All entries, exactly as written, should be output again.

── Supplied records ──

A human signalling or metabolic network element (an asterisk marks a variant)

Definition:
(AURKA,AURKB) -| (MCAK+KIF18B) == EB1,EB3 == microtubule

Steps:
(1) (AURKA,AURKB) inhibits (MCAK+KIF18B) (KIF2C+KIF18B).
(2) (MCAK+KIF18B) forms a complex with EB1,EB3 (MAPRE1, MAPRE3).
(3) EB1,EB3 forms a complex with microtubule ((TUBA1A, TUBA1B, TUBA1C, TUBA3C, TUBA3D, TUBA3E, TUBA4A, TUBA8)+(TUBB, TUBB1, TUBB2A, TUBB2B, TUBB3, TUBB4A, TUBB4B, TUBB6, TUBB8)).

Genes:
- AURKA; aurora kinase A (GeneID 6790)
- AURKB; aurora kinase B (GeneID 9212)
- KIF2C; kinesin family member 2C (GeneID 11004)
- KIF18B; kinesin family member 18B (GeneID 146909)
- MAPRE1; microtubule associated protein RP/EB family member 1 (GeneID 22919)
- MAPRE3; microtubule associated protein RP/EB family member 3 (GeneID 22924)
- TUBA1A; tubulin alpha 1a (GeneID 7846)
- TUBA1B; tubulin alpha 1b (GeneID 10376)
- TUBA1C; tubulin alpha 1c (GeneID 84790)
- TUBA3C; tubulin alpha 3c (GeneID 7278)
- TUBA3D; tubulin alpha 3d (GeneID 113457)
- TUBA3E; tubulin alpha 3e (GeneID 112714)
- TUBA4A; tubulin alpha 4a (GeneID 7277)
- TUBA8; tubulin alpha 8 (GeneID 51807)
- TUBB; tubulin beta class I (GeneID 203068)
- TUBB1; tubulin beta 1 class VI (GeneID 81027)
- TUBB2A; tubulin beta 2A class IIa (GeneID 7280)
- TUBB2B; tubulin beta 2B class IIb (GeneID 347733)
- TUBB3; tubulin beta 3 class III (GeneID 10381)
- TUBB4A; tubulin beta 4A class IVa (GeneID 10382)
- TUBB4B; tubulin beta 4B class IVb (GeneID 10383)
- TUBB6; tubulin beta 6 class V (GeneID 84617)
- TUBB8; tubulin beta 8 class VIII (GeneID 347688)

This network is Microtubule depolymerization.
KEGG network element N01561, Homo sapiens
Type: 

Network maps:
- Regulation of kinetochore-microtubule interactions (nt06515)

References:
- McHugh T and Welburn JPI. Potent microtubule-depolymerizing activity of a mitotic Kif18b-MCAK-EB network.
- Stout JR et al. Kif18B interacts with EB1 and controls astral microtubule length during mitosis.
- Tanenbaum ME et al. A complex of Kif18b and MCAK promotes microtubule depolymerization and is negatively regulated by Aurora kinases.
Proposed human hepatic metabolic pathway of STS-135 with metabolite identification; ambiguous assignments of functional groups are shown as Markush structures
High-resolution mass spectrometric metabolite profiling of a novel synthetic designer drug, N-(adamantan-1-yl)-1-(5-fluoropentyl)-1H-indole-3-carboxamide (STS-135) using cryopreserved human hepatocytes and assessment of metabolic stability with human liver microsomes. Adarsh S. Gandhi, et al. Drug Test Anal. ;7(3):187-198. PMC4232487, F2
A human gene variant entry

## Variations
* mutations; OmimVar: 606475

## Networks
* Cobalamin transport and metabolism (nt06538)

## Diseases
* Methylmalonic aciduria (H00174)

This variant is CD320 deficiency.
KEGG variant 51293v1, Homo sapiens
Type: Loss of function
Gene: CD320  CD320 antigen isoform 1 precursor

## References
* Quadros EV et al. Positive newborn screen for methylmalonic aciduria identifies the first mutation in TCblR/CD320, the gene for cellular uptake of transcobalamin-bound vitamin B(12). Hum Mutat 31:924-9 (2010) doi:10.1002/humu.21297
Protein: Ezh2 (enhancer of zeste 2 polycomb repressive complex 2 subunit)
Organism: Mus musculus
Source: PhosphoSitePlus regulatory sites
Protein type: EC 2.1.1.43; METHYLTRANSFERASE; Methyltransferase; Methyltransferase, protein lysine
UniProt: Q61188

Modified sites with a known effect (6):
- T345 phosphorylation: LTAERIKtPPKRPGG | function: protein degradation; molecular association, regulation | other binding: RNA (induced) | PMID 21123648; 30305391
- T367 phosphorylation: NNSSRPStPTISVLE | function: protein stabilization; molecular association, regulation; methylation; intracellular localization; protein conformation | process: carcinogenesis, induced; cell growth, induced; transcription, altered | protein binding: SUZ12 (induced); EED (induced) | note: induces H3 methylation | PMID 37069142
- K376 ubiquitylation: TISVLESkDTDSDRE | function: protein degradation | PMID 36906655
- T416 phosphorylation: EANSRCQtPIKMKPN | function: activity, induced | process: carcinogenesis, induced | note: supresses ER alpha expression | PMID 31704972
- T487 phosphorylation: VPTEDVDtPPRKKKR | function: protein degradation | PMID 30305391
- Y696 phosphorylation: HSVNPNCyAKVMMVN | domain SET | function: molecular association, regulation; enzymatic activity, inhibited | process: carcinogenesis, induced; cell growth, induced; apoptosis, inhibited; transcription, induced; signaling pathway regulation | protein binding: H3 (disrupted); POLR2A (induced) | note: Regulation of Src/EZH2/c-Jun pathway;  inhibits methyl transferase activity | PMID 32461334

───

# Task result
A human signalling or metabolic network element (an asterisk marks a variant)

Definition:
(AURKA,AURKB) -| (MCAK+KIF18B) == EB1,EB3 == microtubule

Steps:
(1) (AURKA,AURKB) inhibits (MCAK+KIF18B) (KIF2C+KIF18B).
(2) (MCAK+KIF18B) forms a complex with EB1,EB3 (MAPRE1, MAPRE3).
(3) EB1,EB3 forms a complex with microtubule ((TUBA1A, TUBA1B, TUBA1C, TUBA3C, TUBA3D, TUBA3E, TUBA4A, TUBA8)+(TUBB, TUBB1, TUBB2A, TUBB2B, TUBB3, TUBB4A, TUBB4B, TUBB6, TUBB8)).

Genes:
- AURKA; aurora kinase A (GeneID 6790)
- AURKB; aurora kinase B (GeneID 9212)
- KIF2C; kinesin family member 2C (GeneID 11004)
- KIF18B; kinesin family member 18B (GeneID 146909)
- MAPRE1; microtubule associated protein RP/EB family member 1 (GeneID 22919)
- MAPRE3; microtubule associated protein RP/EB family member 3 (GeneID 22924)
- TUBA1A; tubulin alpha 1a (GeneID 7846)
- TUBA1B; tubulin alpha 1b (GeneID 10376)
- TUBA1C; tubulin alpha 1c (GeneID 84790)
- TUBA3C; tubulin alpha 3c (GeneID 7278)
- TUBA3D; tubulin alpha 3d (GeneID 113457)
- TUBA3E; tubulin alpha 3e (GeneID 112714)
- TUBA4A; tubulin alpha 4a (GeneID 7277)
- TUBA8; tubulin alpha 8 (GeneID 51807)
- TUBB; tubulin beta class I (GeneID 203068)
- TUBB1; tubulin beta 1 class VI (GeneID 81027)
- TUBB2A; tubulin beta 2A class IIa (GeneID 7280)
- TUBB2B; tubulin beta 2B class IIb (GeneID 347733)
- TUBB3; tubulin beta 3 class III (GeneID 10381)
- TUBB4A; tubulin beta 4A class IVa (GeneID 10382)
- TUBB4B; tubulin beta 4B class IVb (GeneID 10383)
- TUBB6; tubulin beta 6 class V (GeneID 84617)
- TUBB8; tubulin beta 8 class VIII (GeneID 347688)

This network is Microtubule depolymerization.
KEGG network element N01561, Homo sapiens
Type: 

Network maps:
- Regulation of kinetochore-microtubule interactions (nt06515)

References:
- McHugh T and Welburn JPI. Potent microtubule-depolymerizing activity of a mitotic Kif18b-MCAK-EB network.
- Stout JR et al. Kif18B interacts with EB1 and controls astral microtubule length during mitosis.
- Tanenbaum ME et al. A complex of Kif18b and MCAK promotes microtubule depolymerization and is negatively regulated by Aurora kinases.
Proposed human hepatic metabolic pathway of STS-135 with metabolite identification; ambiguous assignments of functional groups are shown as Markush structures
High-resolution mass spectrometric metabolite profiling of a novel synthetic designer drug, N-(adamantan-1-yl)-1-(5-fluoropentyl)-1H-indole-3-carboxamide (STS-135) using cryopreserved human hepatocytes and assessment of metabolic stability with human liver microsomes. Adarsh S. Gandhi, et al. Drug Test Anal. ;7(3):187-198. PMC4232487, F2
A human gene variant entry

## Variations
* mutations; OmimVar: 606475

## Networks
* Cobalamin transport and metabolism (nt06538)

## Diseases
* Methylmalonic aciduria (H00174)

This variant is CD320 deficiency.
KEGG variant 51293v1, Homo sapiens
Type: Loss of function
Gene: CD320  CD320 antigen isoform 1 precursor

## References
* Quadros EV et al. Positive newborn screen for methylmalonic aciduria identifies the first mutation in TCblR/CD320, the gene for cellular uptake of transcobalamin-bound vitamin B(12). Hum Mutat 31:924-9 (2010) doi:10.1002/humu.21297
Protein: Ezh2 (enhancer of zeste 2 polycomb repressive complex 2 subunit)
Organism: Mus musculus
Source: PhosphoSitePlus regulatory sites
Protein type: EC 2.1.1.43; METHYLTRANSFERASE; Methyltransferase; Methyltransferase, protein lysine
UniProt: Q61188

Modified sites with a known effect (6):
- T345 phosphorylation: LTAERIKtPPKRPGG | function: protein degradation; molecular association, regulation | other binding: RNA (induced) | PMID 21123648; 30305391
- T367 phosphorylation: NNSSRPStPTISVLE | function: protein stabilization; molecular association, regulation; methylation; intracellular localization; protein conformation | process: carcinogenesis, induced; cell growth, induced; transcription, altered | protein binding: SUZ12 (induced); EED (induced) | note: induces H3 methylation | PMID 37069142
- K376 ubiquitylation: TISVLESkDTDSDRE | function: protein degradation | PMID 36906655
- T416 phosphorylation: EANSRCQtPIKMKPN | function: activity, induced | process: carcinogenesis, induced | note: supresses ER alpha expression | PMID 31704972
- T487 phosphorylation: VPTEDVDtPPRKKKR | function: protein degradation | PMID 30305391
- Y696 phosphorylation: HSVNPNCyAKVMMVN | domain SET | function: molecular association, regulation; enzymatic activity, inhibited | process: carcinogenesis, induced; cell growth, induced; apoptosis, inhibited; transcription, induced; signaling pathway regulation | protein binding: H3 (disrupted); POLR2A (induced) | note: Regulation of Src/EZH2/c-Jun pathway;  inhibits methyl transferase activity | PMID 32461334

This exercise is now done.